Após a condenação, deixou o Brasil, passou pelos Estados Unidos e Itália, onde foi presa. A Justiça italiana autorizou sua extradição. Antes de renunciar ao mandato, em dezembro de 2025, havia relatado apenas dois projetos e ocupado cargos em comissões como Educação e Relações Exteriores.
Eduardo Bolsonaro também teve trajetória marcada por articulações políticas e ausência do país. O deputado atuou em comissões estratégicas, como Constituição e Justiça e Relações Exteriores, chegando a presidir esta última. No entanto, em 2025, mudou-se para os Estados Unidos em meio a tentativas de articulação internacional.

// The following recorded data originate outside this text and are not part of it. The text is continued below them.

55. b-ketoacyl synthetase (n-C14:0) (rxn05744_c)
   12 NADPH + Acetyl-CoA + 17 H+ + 6 Malonyl-CoA -> 5 H2O + 12 NADP + 7 CoA + 6 CO2 + Myristic acid  (cytosol)

56. fatty acid synthase (n-C16:1) (rxn10665_c)
   3 NADPH + O2 + 4 H+ + Malonyl-CoA + Myristic acid <-> 3 H2O + 3 NADP + CoA + CO2 + hexadecenoate  (cytosol)

57. Fatty acid oxidation (n-C16:1) (rxn10663_c)
   7 H2O + ATP + 7 NAD + 8 CoA + 6 FAD + hexadecenoate <-> 7 NADH + PPi + AMP + 8 Acetyl-CoA + 8 H+ + 6 FADH2  (cytosol)

58. Cofactor Pool (cofactor_rxn)
   0.005 Folate + 0.005 Mn2+ + 0.005 Ca2+ + 0.005 BIOT + 0.005 PAN + 0.005 Pyridoxol + 0.005 Nicotinamide + 0.005 ABEE + 0.005 Riboflavin + 0.005 Thiamin + 0.005 Co2+ + 0.005 Mg + 0.005 Na+ + 0.005 Fe2+ + 0.005 K+ + 0.005 Cl- + 0.005 Acetyl-CoA + 0.0005 CoA + 0.0005 FAD + 0.005 NAD + 0.005 NADH + 0.005 NADP + 0.005 NADPH + 0.005 ATP + 0.005 ADP + 0.5 Phosphate + 0.005 PPi + 0.005 GTP + 0.005 GDP -> Cofactor Pool  (cytosol)

59. Threonine dehydrogenase (rxn13847_c)
   Acetyl-CoA + Glycine + H2 -> CoA + L-Threonine  (cytosol)

60. Threonine dehydrogenase (rxn13143_c)
   H2O + NAD + L-Threonine <-> NADH + Acetate + Glycine + 2 H+  (cytosol)

61. tRNA uridine 5-carboxymethylaminomethyl modification (rxn14208_c)
   Glycine + 5-Formyltetrahydrofolate + AH2 + tRNA containing s2U <-> H2O + A + tRNA containing cnm5s2U + Tetrahydrofolate  (cytosol)
   Genes: sdf:ACG33_00005 or tpa:TP_0044 or tpc:TPECDC2_0550 or dak:DaAHT2_2558 or chy:CHY_0006

62. 5,6,7,8-Tetrahydrofolate:NADP+ oxidoreductase (rxn00687_c), EC 1.5.1.3
   NADP + Tetrahydrofolate -> NADPH + 3 H+ + Folate  (cytosol)

63. Glycine/Sarcosine/Dimethylglycine N-Methyltransferase (rxn23650_c), EC 2.1.1.162
   3 S-Adenosyl-L-methionine + Glycine <-> 3 S-Adenosyl-homocysteine + 3 H+ + BET  (cytosol)

64. S-adenosyl-L-methionine:rRNA (guanine-N2-)-methyltransferase (rxn07214_c), EC 2.1.1.171, 2.1.1.172, 2.1.1.173
   rRNA + S-Adenosyl-L-methionine <-> rRNA containing N2-methylguanine + S-Adenosyl-homocysteine  (cytosol)
   Genes: tpu:TPADAL_0065 or dsf:UWK_00711

65. S-Adenosyl-L-methionine:tRNA (guanine-N1-)-methyltransferase (rxn11548_c)
   tRNA guanine + S-Adenosyl-L-methionine <-> tRNA containing N1-methylguanine + S-Adenosyl-homocysteine + H+  (cytosol)
   Genes: tpa:TP_0908

66. Chlredraft_140509 Hypothetical Protein  [Sp:A8Jhb7_Chlre] (rxn01869_c), EC 1.1.99.1
   H2O + FAD + Betaine aldehyde <-> BET + H+ + FADH2  (cytosol)

67. FA_Synth (rxn30666_c)
   H2O + 7 ATP + 14 NADPH + 8 Acetyl-CoA + 6 H+ -> 14 NADP + 7 ADP + 7 Phosphate + 8 CoA + Palmitate  (cytosol)

68. Phospholipase A (phosphatidylglycerol) (rxn10080_c)
   Phospatidylglycerol (Ecoli) + H2O <-> acyl-glycerophosphoglycerol + 0.05 tetradecenoate + H+ + 0.36 Palmitate + 0.02 Myristic acid + 0.07 hexadecenoate + 0.5 octadecenoate  (cytosol)

69. Lysophospholipase L (acyl-glycerophosphoglycerol) (rxn10082_c)
   H2O + acyl-glycerophosphoglycerol <-> H+ + 0.36 Palmitate + Glycerophosphoglycerol + 0.02 Myristic acid + 0.07 hexadecenoate + 0.5 octadecenoate + 0.05 tetradecenoate  (cytosol)

70. Lysophospholipase L1 (2-acylglycerophosphoglycerol, n-C18:0) (periplasm) (rxn08815_c), EC 3.1.1.5
   1-Acyl-sn-glycero-3-phosphoglycerol octadecanoyl + H2O <-> Glycerophosphoglycerol + H+ + ocdca  (cytosol)

71. rxn45209_c
   ATP + ocdca + ACP <-> PPi + AMP  (cytosol)

72. Phospholipase A2 (phosphatidylglycerol, n-C18:0) (periplasm) (rxn09163_c), EC 3.1.1.4
   H2O + Phosphatidylglycerol dioctadecanoyl <-> H+ + ocdca + 1-Acyl-sn-glycero-3-phosphoglycerol octadecanoyl  (cytosol)

73. Lysophospholipase L1 (2-acylglycerophosphotidate, n-C14:0) (periplasm) (rxn08797_c), EC 3.1.1.5
   H2O + 1-tetradecanoyl-sn-glycerol 3-phosphate <-> H+ + Glycerol-3-phosphate + Myristic acid  (cytosol)

74. acyl-ACP:sn-glycerol-3-phosphate 1-O-acyltransferase (rxn14401_c), EC 2.3.1.15
   Glycerol-3-phosphate + Acyl-[acyl-carrier protein] <-> 1-Acyl-sn-glycerol 3-phosphate + ACP  (cytosol)
   Genes: bbs:BbiDN127_0325

75. acyl-ACP:1-acyl-sn-glycerol-3-phosphate 2-O-acyltransferase (rxn14402_c), EC 2.3.1.51
   Acyl-[acyl-carrier protein] + 1-Acyl-sn-glycerol 3-phosphate <-> ACP + 1,2-diacyl-sn-glycerol 3-phosphate  (cytosol)
   Genes: tpu:TPADAL_0361

76. glycoprotein-phosphatidylinositol phosphatidohydrolase (rxn07123_c), EC 3.1.4.50
   H2O <-> 1,2-diacyl-sn-glycerol 3-phosphate  (cytosol)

Sua ausência levou à perda do mandato em dezembro daquele ano, após ultrapassar o limite de faltas permitido. Apesar de ter apresentado 502 propostas, nenhuma foi aprovada com sua autoria principal. Tentativas de mantê-lo em cargos de liderança para evitar a cassação foram barradas pelo então presidente da Câmara.
CPI, troca de partido e produção legislativa
Já Ricardo Salles teve atuação mais visível em comissões e investigações, especialmente como relator da CPI do MST. Sua participação foi marcada por embates intensos e pela proposta de indiciamento de diversas pessoas ligadas a movimentos sociais e ao governo.
Durante o mandato, Salles também protagonizou uma mudança partidária: deixou o PL e migrou para o Novo após divergências internas e planos frustrados de disputar a prefeitura de São Paulo. Ao longo dos quatro anos, apresentou 559 projetos, mas apenas um foi aprovado sem sua autoria principal. Como relator, conseguiu aprovar três propostas, incluindo um projeto que restringe benefícios a ocupantes de terra, atualmente em análise no Senado.